How German 20mm Cannons Ripped Through US Bombers in WWII

The Second World War Tales / YouTube
A New Threat in the Skies
In the air battles over Europe, German fighter pilots faced a challenge. American B-17 Flying Fortresses and other heavy bombers could absorb fire from ordinary rifle-caliber guns and still stay aloft. Early attacks with 7.92 millimeter machine guns caused damage but rarely brought down these large aircraft. Combat footage and hard experience soon showed that a stronger weapon was needed. German engineers and pilots turned to heavier 20 millimeter cannons, and with them came a special projectile designed not just to pierce metal but to explode inside it.

The Mine Shell
Mauser developed the MG 151 autocannon and a unique high-explosive round called the “mine shell.” Unlike the solid American .50-caliber bullet, the mine shell was thin-walled and carried about 18 grams of explosive, roughly one-third of what a typical hand grenade held. Its nose fuse delayed detonation for a fraction of a second, allowing the shell to bite into an aircraft’s skin before bursting. That tiny delay meant the blast erupted within the bomber’s light aluminum frame, where control cables, hydraulic lines, and fuel tanks were most vulnerable. A single detonation could open a hole the size of a pilot’s face, spraying fragments that riddled both structure and crew.

Damage from Within
The B-17’s nickname, “Flying Fortress,” spoke to its size and multiple gun positions, not the thickness of its skin. Most of its fuselage was aluminum sheet barely thicker than a credit card. The mine shell’s purpose was to break that light structure. German camera footage showed that perhaps twenty to twenty-five direct hits could bring down a heavy bomber. Engines sometimes kept turning, but shredded oxygen lines, severed controls, and punctured fuel systems left crews helpless. U.S. Army Air Forces medical studies later found that by mid-1943, two out of five crew wounds still came from 20 millimeter fragments, even after crews began wearing flak vests that cut casualties by more than half.

Speed and Tactics
The MG 151 fired its shells at about 785 meters per second—over 2,500 feet per second—fast enough that a head-on pass ended almost instantly. Fighters such as the Messerschmitt Bf 109 could fire through the propeller hub, sending the explosive stream straight along the pilot’s line of sight. The Focke-Wulf 190, in a dedicated bomber-hunter variant, carried multiple MG 151s and sometimes extra under-wing pods, turning the aircraft into a forward-firing battery. Ground crews loaded belts of linked cartridges into these guns before each mission, knowing the destructive effect they could deliver.

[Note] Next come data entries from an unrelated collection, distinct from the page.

One subsystem of Nostoc_sp__PCC_7120_net_KBase_model (jackmeersman/ComputationalBiologyResearch), a genome-scale metabolic model of Nostoc sp. PCC 7120 = FACHB-418: 8 reactions and 7 genes.
The model file names no subsystems; reactions are grouped by the subsystem or pathway that their identifiers have in BiGG, VMH, KEGG or MetaCyc.

1. Hydorogen-peroxide:hydrogen-peroxide oxidoreductase, EC 1.11.1.21, 1.11.1.6
   4 O2 + 2 3-Hydroxyanthranilate <-> 2 H2O2 + 2 H+ + 2 O2- + Cinnavalininate  (cytosol_0)
   Genes: kb|g.74.peg.965

2. 5-Hydroxykynurenamine decarboxy-lyase, EC 4.1.1.28
   CO2 + 5-Hydroxykynurenamine <-> H+ + 5-Hydroxykynurenine  (cytosol_0)
   Genes: kb|g.74.peg.103 or kb|g.74.peg.3038 or kb|g.74.peg.5231

3. L-Tryptophan decarboxy-lyase, EC 4.1.1.105, 4.1.1.28
   L-Tryptophan + H+ -> CO2 + Tryptamine  (cytosol_0)
   Genes: kb|g.74.peg.5231 or kb|g.74.peg.3038 or kb|g.74.peg.103

4. rxn03366, EC 1.2.1.-
   H2O + NADP + 5-(2'-Formylethyl)-4,6-dihydroxypicolinate <-> NADPH + 2 H+ + 5-(2'-Carboxyethyl)-4,6-dihydroxypicolinate  (cytosol_0)
   Genes: kb|g.74.peg.3767

5. rxn03365, EC 1.2.1.-
   H2O + NAD + 5-(2'-Formylethyl)-4,6-dihydroxypicolinate <-> NADH + 2 H+ + 5-(2'-Carboxyethyl)-4,6-dihydroxypicolinate  (cytosol_0)
   Genes: kb|g.74.peg.3767

6. N-Formyl-L-kynurenine amidohydrolase, EC 3.5.1.9
   H2O + N-Formylkynurenine <-> Formate + H+ + L-Kynurenine  (cytosol_0)
   Genes: kb|g.74.peg.3723

7. L-Kynurenine,NADPH:oxygen oxidoreductase (3-hydroxylating), EC 1.14.13.9
   NADPH + O2 + H+ + L-Kynurenine -> H2O + NADP + 3-Hydroxy-L-kynurenine  (cytosol_0)
   Genes: kb|g.74.peg.4538

8. 5-Hydroxy-L-tryptophan decarboxy-lyase, EC 4.1.1.28
   H+ + 5-Hydroxy-L-tryptophan <-> CO2 + Serotonin  (cytosol_0)
   Genes: kb|g.74.peg.5231 or kb|g.74.peg.3038 or kb|g.74.peg.103

Subsystem: Tryptophan metabolism
114. isoheptadecanoyl-CDPdiacylglycerol-serine O-phosphatidyltransferase (PSSAI17), EC 2.7.8.8
   CDP-1,2-diisoheptadecanoylglycerol (15-methyl-hexadecanoyl, iso-C17) + L-serine => CMP + H+ + Phosphatidylserine (15-methyl-hexadecanoyl, iso-C17)  (cytosol)
   Genes: I653_RS01305

115. isoheptadecanoyl-phosphatidylserine decarboxylase (PSDI17), EC 4.1.1.65
   H+ + Phosphatidylserine (15-methyl-hexadecanoyl, iso-C17) => CO2 + Phosphatidylethanolamine (15-methyl-hexadecanoyl, iso-C17)  (cytosol)
   Genes: I653_RS01315

116. isoheptadecanoyl-phosphatidic acid phosphatase (PAI17P), EC 3.1.3.4
   H2O + 1,2-diisoheptadecanoyl-sn-glycerol 3-phosphate (15-methyl-hexadecanoyl, iso-C17) => 1,2-Diisoheptadecanoyl-sn-glycerol + phosphate  (cytosol)

117. isoheptadecanoyl-Diacylglycerol kinase (IHDGK), EC 2.7.1.107
   1,2-Diisoheptadecanoyl-sn-glycerol + ATP => ADP + H+ + 1,2-diisoheptadecanoyl-sn-glycerol 3-phosphate (15-methyl-hexadecanoyl, iso-C17)  (cytosol)
   Genes: I653_RS12055

118. glycerol-3-phosphate cytidylyltransferase (G3PCT), EC 2.7.7.39
   CTP + Glycerol 3-phosphate + H+ => CDPglycerol + Diphosphate  (cytosol)
   Genes: I653_RS17245

119. Glycerol-3-Phosphate Dehydrogenase (NAD) (G3PD1), EC 1.1.1.94
   Glycerol 3-phosphate + NAD+ <=> Dihydroxyacetone phosphate + H+ + NADH  (cytosol)
   Genes: I653_RS10835

120. Alkaline Phosphatase (ALKP), EC 3.1.3.1
   Dihydroxyacetone phosphate + H2O => glycerone + phosphate  (cytosol)
   Genes: I653_RS04955 or I653_RS03025

121. glycerol-3-phosphate dehydrogenase (NADP) (G3PD2), EC 1.1.1.94
   Glycerol 3-phosphate + NADP+ => Dihydroxyacetone phosphate + H+ + NADPH  (cytosol)
   Genes: I653_RS10835

122. glycerol-3-phosphate dehydrogenase (ubiquinone-8) (G3PD5), EC 1.1.99.5
   Glycerol 3-phosphate + Ubiquinone-8 => Dihydroxyacetone phosphate + Ubiquinol-8  (cytosol)
   Genes: I653_RS04895

123. glycerol-3-phosphate dehydrogenase (menaquinone-8) (G3PD6), EC 1.1.99.5
   Glycerol 3-phosphate + Menaquinone 8 => Dihydroxyacetone phosphate + Menaquinol 8  (cytosol)
   Genes: I653_RS04895

124. glycerol-3-phosphate dehydrogenase (demethylmenaquinone-8) (G3PD7), EC 1.1.99.5
   2-Demethylmenaquinone 8 + Glycerol 3-phosphate => 2-Demethylmenaquinol 8 + Dihydroxyacetone phosphate  (cytosol)
   Genes: I653_RS04895

125. glycerol 3 phosphate dehydrogenase FAD irreversible (G3PD8i)
   FAD + Glycerol 3-phosphate => Dihydroxyacetone phosphate + FADH2  (cytosol)
   Genes: I653_RS04895

126. Phosphatidylserine syntase (n-C18:0) (PSSA180), EC 2.7.8.8
   CDP-1,2-dioctadecanoylglycerol + L-serine => CMP + H+ + phosphatidylserine (dioctadecanoyl, n-C18:0)  (cytosol)
   Genes: I653_RS01305

127. Phosphatidylserine decarboxylase (n-C18:0) (PSD180), EC 4.1.1.65
   H+ + phosphatidylserine (dioctadecanoyl, n-C18:0) => CO2 + phosphatidylethanolamine (dioctadecanoyl, n-C18:0)  (cytosol)
   Genes: I653_RS01315

128. anteisopentadecanoyl-UDP-glucosyltransferase (monoglucosyl) (AIPDUDPMG)
   1,2-Dianteisopentadecanoyl-sn-glycerol + UDPglucose <=> H+ + Monoglucosyl-1,2 dianteisopentadecanoylglycerol + UDP  (cytosol)
   Genes: I653_RS10390 or I653_RS06965

129. anteisopentadecanoyl-UDP-glucosyltransferase (diglucosyl) (AIPDUDPG)
   Monoglucosyl-1,2 dianteisopentadecanoylglycerol + UDPglucose <=> Diglucosyl-1,2 dianteisopentadecanoylglycerol + H+ + UDP  (cytosol)
   Genes: I653_RS10390 or I653_RS06965
Pyrimidine catabolism in Enterococcus faecalis ATCC 10100
Subsystem of AGORA2 Enterococcus faecalis ATCC 10100, a genome-scale metabolic model of Enterococcus faecalis ATCC 10100, version 2.01. It holds 20 reactions and 23 genes.

1. ATP:2-deoxy-5-hydroxymethylcytidine-5-diphosphate phosphotransferase (2DOHMC5DPT)
   2-Deoxy-5-hydroxymethylcytidine-5-diphosphate + ATP <-> 2-Deoxy-5-hydroxymethylcytidine-5-triphosphate + ADP  (cytosol)
   Genes: WP_002391256.1

2. Cytosine Deaminase (CSND), EC 3.5.4.1
   cytosine + H2O + H+ -> Ammonium + uracil  (cytosol)
   Genes: WOW_RS05065 or WOW_RS08830 or WOW_RS05120 or WOW_RS08825

3. Pyrimidine-Nucleoside Phosphorylase (Uracil) (PYNP2r), EC 2.4.2.2, 2.4.2.3
   phosphate + Uridine <-> alpha-D-Ribose 1-phosphate + uracil  (cytosol)
   Genes: WOW_RS04305 or WP_002356165.1

4. pyrimidine nucleoside phosphorylase cytosine (PYNP1r), EC 2.4.2.2
   cytosine + alpha-D-Ribose 1-phosphate <-> Cytidine + phosphate  (cytosol)
   Genes: WP_002356165.1 or WOW_RS04305

5. Cytidine Deaminase (CYTD), EC 3.5.4.5
   Cytidine + H2O + H+ -> Ammonium + Uridine  (cytosol)
   Genes: (WP_002356167.1 or WOW_RS04315 or WP_002364839.1) or WOW_RS08320

6. dCMP deaminase irreversible (DCMPDAi)
   dCMP + H2O + H+ -> dUMP + Ammonium  (cytosol)
   Genes: WOW_RS14350

7. 5-Nucleotidase (dUMP) (NTD1), EC 3.1.3.5, 3.1.3.89
   dUMP + H2O -> Deoxyuridine + phosphate  (cytosol)
   Genes: WP_002386325.1 or WOW_RS03950

8. dCTP aminohydrolase (dUMP-forming) (DCTPAH)
   dCTP + 2 H2O -> dUMP + Ammonium + Diphosphate  (cytosol)
   Genes: WP_002356167.1 or WOW_RS04315 or WP_002364839.1

9. NAD dependent dihydoorotic acid dehydrogenase (DHORDnad)
   (S)-dihydroorotate + NAD+ -> H+ + NADH + Orotate  (cytosol)
   Genes: 1169312.3.1638_11.peg or 1169312.3.1639_10.peg

10. Dihydropyrimidinase (5, 6-Dihydrouracil) (DHPM1), EC 3.5.2.2
   5,6-dihydrouracil + H2O -> N-carbamoyl-beta-alaninate + H+  (cytosol)
   Genes: WOW_RS14755 or WP_002365023.1

11. DUTP Diphosphatase (DUTPDP), EC 3.6.1.-, 3.6.1.23, 3.6.1.9
   dUTP + H2O -> dUMP + H+ + Diphosphate  (cytosol)
   Genes: WOW_RS03860 or (WP_002356708.1 or WOW_RS14305)

12. 5-Methylcytosine aminohydrolase (MCSNAH1r), EC 3.5.4.1
   5-Methylcytosine + H2O + H+ -> Ammonium + Thymine  (cytosol)
   Genes: WOW_RS05065 or WOW_RS08830 or WOW_RS05120 or WOW_RS08825

13. 5, 6-Dihydrothymine:NAD+ Oxidoreductase (r0330), EC 1.3.1.1
   H+ + NADH + Thymine -> 5,6-dihydrothymine + NAD+  (cytosol)
   Genes: WP_002371153.1 or WOW_RS10990

14. Dihydropyrimidinase (Dihydrothymine) (DHPM2), EC 3.5.2.2
   5,6-dihydrothymine + H2O -> 3-Ureidoisobutyrate + H+  (cytosol)
   Genes: WP_002365023.1 or WOW_RS14755

15. 5-Nucleotidase (UMP) (NTD2), EC 3.1.3.5
   H2O + UMP -> phosphate + Uridine  (cytosol)
   Genes: WP_002386325.1 or WOW_RS03950

16. 5-Nucleotidase (dCMP) (NTD3), EC 3.1.3.5, 3.1.3.89
   dCMP + H2O -> Deoxycytidine + phosphate  (cytosol)
   Genes: WP_002386325.1 or WOW_RS03950

17. Deoxycytidine Deaminase (DCYTD), EC 3.5.4.5
   Deoxycytidine + H2O + H+ -> Deoxyuridine + Ammonium  (cytosol)
   Genes: (WP_002356167.1 or WOW_RS04315 or WP_002364839.1) or WOW_RS08320

18. 5-Nucleotidase (CMP) (NTD4), EC 3.1.3.5, 3.1.3.91
   CMP + H2O -> Cytidine + phosphate  (cytosol)
   Genes: WOW_RS03950 or WP_002386325.1

19. 5-Nucleotidase (dTMP) (NTD5), EC 3.1.3.35, 3.1.3.5, 3.1.3.89
   dTMP + H2O -> phosphate + Thymidine  (cytosol)
   Genes: WOW_RS03950 or WP_002386325.1

20. 5, 6-Dihydrouracil:NAD+ Oxidoreductase (r0236), EC 1.3.1.1
   5,6-dihydrouracil + NAD+ -> H+ + NADH + uracil  (cytosol)
   Genes: WP_002371153.1 or WOW_RS10990

Genes: WP_002391256.1, WOW_RS05065, WOW_RS08830, WOW_RS05120, WOW_RS08825, WP_002356167.1, WOW_RS04315, WP_002364839.1, WOW_RS08320, WOW_RS14350, 1169312.3.1638_11.peg, 1169312.3.1639_10.peg, WOW_RS14755, WP_002365023.1, WOW_RS03860, WP_002356708.1, WOW_RS14305, WP_002386325.1, WOW_RS03950, WP_002356165.1, WOW_RS04305, WP_002371153.1, WOW_RS10990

Evidence in Metal and Film
Wartime photographs and gun-camera reels reveal the results. A B-24 Liberator struck by a single 20 millimeter shell shows jagged holes and a scatter of tiny exit marks where fragments tore outward. Another image captures a B-17 cockpit with its laminated windshield cracked and clouded but still intact, saving the crew from a lethal spray. Even a rugged P-47 Thunderbolt propeller bears scars where an internal burst fractured its blades. These images explain why many bombers never returned to base and therefore never appeared in official damage counts.
Shaping the Air War
Statistics from early 1944 show German fighters as the leading cause of bomber losses for the U.S. Eighth and Fifteenth Air Forces until ground artillery later claimed more. Yet those figures exclude aircraft destroyed outright in the air. Film records and wreckage tell the missing story: spirals of smoke and metal falling from altitude after a few well-placed bursts. The German tactic was simple physics. Instead of relying on countless small punctures, pilots aimed to set off explosions inside the bomber’s thin shell, letting pressure and steel fragments tear vital systems apart. Crews responded with armor, thicker windscreens, and tighter formations, but the 20 millimeter mine shell remained a constant threat, a weapon built not for deep penetration but for sudden internal destruction.